- [WHAT TO PRODUCE]: In the entries that follow, the lines from the one with "- (R)-3-Hydroxydecanoyl-[acyl-carrier protein]" through the one with "- NADP + HMA" are the ones to write out, exactly and with both ends included. Nothing else should appear.

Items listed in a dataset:
· · · · ·

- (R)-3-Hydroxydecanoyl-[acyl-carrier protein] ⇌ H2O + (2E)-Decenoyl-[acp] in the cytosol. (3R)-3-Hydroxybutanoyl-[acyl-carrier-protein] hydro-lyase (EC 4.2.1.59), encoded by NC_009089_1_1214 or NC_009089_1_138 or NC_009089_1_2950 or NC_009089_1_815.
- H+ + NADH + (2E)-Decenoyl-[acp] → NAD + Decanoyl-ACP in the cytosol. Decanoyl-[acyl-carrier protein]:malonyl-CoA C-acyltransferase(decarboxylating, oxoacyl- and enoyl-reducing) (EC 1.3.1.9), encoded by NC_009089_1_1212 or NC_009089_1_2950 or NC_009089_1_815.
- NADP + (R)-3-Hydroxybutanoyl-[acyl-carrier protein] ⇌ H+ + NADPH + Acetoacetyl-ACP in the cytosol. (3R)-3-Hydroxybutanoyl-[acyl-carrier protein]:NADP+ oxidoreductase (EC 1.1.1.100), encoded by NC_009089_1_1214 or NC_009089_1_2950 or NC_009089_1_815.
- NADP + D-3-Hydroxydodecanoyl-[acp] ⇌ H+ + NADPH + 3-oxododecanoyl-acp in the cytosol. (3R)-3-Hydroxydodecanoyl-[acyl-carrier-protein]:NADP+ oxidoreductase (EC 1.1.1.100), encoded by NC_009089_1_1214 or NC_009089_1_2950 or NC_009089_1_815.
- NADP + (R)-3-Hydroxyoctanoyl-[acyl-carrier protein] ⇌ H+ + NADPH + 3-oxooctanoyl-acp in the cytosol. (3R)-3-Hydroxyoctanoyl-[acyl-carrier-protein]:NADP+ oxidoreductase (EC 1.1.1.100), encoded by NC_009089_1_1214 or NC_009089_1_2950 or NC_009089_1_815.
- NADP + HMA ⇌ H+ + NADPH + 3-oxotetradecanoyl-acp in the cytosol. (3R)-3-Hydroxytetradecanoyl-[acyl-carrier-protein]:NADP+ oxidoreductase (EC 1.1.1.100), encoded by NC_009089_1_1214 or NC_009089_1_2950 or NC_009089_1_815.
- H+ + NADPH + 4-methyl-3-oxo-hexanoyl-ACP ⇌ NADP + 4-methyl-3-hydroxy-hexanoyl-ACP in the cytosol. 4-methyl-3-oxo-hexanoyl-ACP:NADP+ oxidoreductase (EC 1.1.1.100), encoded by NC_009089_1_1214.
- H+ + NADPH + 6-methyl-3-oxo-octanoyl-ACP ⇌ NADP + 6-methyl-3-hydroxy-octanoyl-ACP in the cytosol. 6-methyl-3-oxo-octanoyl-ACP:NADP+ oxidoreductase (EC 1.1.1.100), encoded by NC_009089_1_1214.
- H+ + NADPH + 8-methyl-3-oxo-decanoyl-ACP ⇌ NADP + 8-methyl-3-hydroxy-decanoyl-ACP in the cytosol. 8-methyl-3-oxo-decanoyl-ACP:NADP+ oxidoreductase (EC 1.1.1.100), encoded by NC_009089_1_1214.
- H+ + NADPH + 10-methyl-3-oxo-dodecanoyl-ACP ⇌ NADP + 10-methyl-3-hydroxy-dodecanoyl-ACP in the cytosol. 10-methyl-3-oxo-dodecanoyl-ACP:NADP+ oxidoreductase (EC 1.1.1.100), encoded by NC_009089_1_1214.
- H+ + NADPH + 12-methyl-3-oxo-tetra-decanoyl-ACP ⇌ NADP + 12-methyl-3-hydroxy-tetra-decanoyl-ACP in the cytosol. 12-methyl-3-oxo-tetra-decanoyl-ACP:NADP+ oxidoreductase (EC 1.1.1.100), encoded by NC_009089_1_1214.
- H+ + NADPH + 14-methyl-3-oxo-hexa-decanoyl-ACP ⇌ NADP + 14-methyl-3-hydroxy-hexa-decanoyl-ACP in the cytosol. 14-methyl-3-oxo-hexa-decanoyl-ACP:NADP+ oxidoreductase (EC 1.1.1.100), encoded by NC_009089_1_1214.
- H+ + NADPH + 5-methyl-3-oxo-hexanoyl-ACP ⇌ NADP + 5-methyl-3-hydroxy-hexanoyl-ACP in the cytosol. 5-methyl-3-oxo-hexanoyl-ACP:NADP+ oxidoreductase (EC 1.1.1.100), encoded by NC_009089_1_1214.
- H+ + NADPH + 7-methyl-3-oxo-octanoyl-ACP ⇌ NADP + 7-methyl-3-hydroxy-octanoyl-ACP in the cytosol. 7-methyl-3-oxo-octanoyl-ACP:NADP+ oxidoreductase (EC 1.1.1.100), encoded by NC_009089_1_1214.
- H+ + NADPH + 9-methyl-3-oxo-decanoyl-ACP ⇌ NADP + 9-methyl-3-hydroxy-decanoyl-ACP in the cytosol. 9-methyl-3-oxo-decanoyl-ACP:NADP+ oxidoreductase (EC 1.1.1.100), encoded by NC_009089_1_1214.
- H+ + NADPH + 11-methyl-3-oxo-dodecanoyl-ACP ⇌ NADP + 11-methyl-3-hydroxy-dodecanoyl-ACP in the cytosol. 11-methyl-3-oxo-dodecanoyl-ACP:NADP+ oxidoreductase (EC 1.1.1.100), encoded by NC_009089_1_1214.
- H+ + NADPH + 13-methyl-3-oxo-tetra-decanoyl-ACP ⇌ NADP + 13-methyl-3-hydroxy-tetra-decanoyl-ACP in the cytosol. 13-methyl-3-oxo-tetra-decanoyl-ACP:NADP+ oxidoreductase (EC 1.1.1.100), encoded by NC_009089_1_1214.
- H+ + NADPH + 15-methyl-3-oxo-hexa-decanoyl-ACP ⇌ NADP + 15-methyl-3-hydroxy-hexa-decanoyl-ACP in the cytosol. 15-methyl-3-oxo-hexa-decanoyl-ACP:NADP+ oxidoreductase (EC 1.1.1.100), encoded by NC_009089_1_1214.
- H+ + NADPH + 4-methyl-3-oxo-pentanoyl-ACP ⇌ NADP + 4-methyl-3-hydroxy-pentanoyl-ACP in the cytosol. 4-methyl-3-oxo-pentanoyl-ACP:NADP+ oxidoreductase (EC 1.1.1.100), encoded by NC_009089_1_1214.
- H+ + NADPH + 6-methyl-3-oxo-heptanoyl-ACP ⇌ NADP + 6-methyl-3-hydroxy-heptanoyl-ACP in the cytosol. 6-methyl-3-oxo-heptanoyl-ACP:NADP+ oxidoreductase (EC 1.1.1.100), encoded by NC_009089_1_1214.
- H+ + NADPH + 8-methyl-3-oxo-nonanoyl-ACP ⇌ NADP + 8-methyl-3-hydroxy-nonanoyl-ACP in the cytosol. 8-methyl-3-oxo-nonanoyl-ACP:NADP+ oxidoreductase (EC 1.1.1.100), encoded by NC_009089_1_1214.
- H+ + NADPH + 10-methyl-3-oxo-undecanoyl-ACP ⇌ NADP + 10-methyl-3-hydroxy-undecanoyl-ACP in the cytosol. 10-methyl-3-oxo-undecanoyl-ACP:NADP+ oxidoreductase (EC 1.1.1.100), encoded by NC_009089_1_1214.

· · · · ·

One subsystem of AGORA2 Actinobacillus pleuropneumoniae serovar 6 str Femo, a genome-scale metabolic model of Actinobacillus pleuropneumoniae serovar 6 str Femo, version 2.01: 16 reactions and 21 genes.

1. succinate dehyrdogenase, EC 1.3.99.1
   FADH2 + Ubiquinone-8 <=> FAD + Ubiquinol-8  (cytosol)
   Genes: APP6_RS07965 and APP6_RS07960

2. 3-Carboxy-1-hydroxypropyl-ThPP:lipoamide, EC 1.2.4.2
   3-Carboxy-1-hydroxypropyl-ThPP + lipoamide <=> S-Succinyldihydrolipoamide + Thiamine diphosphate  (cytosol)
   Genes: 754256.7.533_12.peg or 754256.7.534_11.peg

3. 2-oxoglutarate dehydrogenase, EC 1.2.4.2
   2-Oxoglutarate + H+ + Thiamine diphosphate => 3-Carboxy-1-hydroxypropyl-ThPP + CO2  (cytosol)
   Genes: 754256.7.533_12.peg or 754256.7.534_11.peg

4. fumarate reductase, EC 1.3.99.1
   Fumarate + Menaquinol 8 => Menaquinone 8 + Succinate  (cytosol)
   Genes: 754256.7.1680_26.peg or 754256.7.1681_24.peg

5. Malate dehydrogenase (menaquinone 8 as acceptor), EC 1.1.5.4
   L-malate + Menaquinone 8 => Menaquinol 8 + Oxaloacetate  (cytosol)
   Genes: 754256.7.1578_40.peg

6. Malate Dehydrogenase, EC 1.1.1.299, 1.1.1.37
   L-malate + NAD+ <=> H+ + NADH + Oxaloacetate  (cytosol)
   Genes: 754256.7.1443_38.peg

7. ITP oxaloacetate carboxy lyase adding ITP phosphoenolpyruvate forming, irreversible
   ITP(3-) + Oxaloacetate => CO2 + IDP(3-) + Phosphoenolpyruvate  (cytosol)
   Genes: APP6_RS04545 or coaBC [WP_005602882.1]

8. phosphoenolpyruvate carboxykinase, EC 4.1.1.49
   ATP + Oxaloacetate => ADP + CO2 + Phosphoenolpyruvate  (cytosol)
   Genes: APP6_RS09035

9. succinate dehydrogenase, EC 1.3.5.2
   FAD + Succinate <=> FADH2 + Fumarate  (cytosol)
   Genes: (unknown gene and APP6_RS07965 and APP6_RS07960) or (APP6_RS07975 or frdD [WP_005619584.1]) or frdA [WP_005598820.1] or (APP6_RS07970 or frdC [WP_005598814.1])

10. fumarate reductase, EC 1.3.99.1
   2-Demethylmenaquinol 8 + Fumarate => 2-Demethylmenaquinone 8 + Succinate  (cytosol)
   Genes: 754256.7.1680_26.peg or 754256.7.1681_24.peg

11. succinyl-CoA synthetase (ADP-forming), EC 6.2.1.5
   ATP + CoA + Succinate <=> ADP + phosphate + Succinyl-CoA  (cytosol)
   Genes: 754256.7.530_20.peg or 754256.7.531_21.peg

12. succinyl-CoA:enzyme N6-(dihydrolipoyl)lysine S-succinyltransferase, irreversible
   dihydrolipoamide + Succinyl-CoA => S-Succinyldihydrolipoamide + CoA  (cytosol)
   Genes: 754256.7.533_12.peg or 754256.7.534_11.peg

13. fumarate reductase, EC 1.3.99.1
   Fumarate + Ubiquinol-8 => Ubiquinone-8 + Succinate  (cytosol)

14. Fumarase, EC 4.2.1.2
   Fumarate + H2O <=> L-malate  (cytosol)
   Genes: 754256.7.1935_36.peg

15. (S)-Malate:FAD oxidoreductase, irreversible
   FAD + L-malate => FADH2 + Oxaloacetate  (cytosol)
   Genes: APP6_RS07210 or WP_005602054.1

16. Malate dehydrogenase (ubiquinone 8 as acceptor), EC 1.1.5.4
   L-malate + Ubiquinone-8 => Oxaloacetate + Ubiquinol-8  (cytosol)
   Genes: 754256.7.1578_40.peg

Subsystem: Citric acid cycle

· · · · ·

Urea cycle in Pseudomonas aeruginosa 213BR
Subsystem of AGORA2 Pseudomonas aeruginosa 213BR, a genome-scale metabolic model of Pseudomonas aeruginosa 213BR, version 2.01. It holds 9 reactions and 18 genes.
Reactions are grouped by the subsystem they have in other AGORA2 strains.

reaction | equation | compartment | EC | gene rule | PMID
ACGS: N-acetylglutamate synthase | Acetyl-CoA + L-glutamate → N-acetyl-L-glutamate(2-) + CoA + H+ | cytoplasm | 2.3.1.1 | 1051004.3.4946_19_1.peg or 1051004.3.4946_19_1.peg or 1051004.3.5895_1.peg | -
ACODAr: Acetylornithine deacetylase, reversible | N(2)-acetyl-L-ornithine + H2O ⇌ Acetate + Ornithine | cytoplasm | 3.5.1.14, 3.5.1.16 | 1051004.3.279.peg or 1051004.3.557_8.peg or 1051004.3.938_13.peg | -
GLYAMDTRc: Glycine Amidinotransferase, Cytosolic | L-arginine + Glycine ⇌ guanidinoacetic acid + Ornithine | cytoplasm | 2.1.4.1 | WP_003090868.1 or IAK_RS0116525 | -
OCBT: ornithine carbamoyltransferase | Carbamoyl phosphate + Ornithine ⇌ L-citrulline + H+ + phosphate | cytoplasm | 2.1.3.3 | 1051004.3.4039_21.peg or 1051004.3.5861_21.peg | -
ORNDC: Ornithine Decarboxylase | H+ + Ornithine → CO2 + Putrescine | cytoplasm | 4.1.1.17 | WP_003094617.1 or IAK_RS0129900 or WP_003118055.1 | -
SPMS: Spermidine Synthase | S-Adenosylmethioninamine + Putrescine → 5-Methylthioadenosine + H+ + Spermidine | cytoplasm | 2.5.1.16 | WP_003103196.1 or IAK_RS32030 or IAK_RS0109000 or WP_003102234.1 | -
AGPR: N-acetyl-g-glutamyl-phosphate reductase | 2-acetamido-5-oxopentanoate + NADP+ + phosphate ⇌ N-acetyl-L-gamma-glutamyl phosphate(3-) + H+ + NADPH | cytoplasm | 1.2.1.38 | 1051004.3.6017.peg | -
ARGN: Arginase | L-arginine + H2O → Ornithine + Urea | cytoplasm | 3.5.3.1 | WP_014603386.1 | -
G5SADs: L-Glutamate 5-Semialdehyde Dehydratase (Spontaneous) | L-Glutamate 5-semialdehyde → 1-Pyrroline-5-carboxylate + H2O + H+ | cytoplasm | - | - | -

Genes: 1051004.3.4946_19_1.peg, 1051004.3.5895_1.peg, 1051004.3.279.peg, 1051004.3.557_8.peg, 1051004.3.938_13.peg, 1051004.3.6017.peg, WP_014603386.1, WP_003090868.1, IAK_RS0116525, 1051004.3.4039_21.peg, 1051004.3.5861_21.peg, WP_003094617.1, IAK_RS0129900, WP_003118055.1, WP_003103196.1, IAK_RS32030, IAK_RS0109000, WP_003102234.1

· · · · ·

- [PROBLEM SOLUTION]:
- (R)-3-Hydroxydecanoyl-[acyl-carrier protein] ⇌ H2O + (2E)-Decenoyl-[acp] in the cytosol. (3R)-3-Hydroxybutanoyl-[acyl-carrier-protein] hydro-lyase (EC 4.2.1.59), encoded by NC_009089_1_1214 or NC_009089_1_138 or NC_009089_1_2950 or NC_009089_1_815.
- H+ + NADH + (2E)-Decenoyl-[acp] → NAD + Decanoyl-ACP in the cytosol. Decanoyl-[acyl-carrier protein]:malonyl-CoA C-acyltransferase(decarboxylating, oxoacyl- and enoyl-reducing) (EC 1.3.1.9), encoded by NC_009089_1_1212 or NC_009089_1_2950 or NC_009089_1_815.
- NADP + (R)-3-Hydroxybutanoyl-[acyl-carrier protein] ⇌ H+ + NADPH + Acetoacetyl-ACP in the cytosol. (3R)-3-Hydroxybutanoyl-[acyl-carrier protein]:NADP+ oxidoreductase (EC 1.1.1.100), encoded by NC_009089_1_1214 or NC_009089_1_2950 or NC_009089_1_815.
- NADP + D-3-Hydroxydodecanoyl-[acp] ⇌ H+ + NADPH + 3-oxododecanoyl-acp in the cytosol. (3R)-3-Hydroxydodecanoyl-[acyl-carrier-protein]:NADP+ oxidoreductase (EC 1.1.1.100), encoded by NC_009089_1_1214 or NC_009089_1_2950 or NC_009089_1_815.
- NADP + (R)-3-Hydroxyoctanoyl-[acyl-carrier protein] ⇌ H+ + NADPH + 3-oxooctanoyl-acp in the cytosol. (3R)-3-Hydroxyoctanoyl-[acyl-carrier-protein]:NADP+ oxidoreductase (EC 1.1.1.100), encoded by NC_009089_1_1214 or NC_009089_1_2950 or NC_009089_1_815.
- NADP + HMA ⇌ H+ + NADPH + 3-oxotetradecanoyl-acp in the cytosol. (3R)-3-Hydroxytetradecanoyl-[acyl-carrier-protein]:NADP+ oxidoreductase (EC 1.1.1.100), encoded by NC_009089_1_1214 or NC_009089_1_2950 or NC_009089_1_815.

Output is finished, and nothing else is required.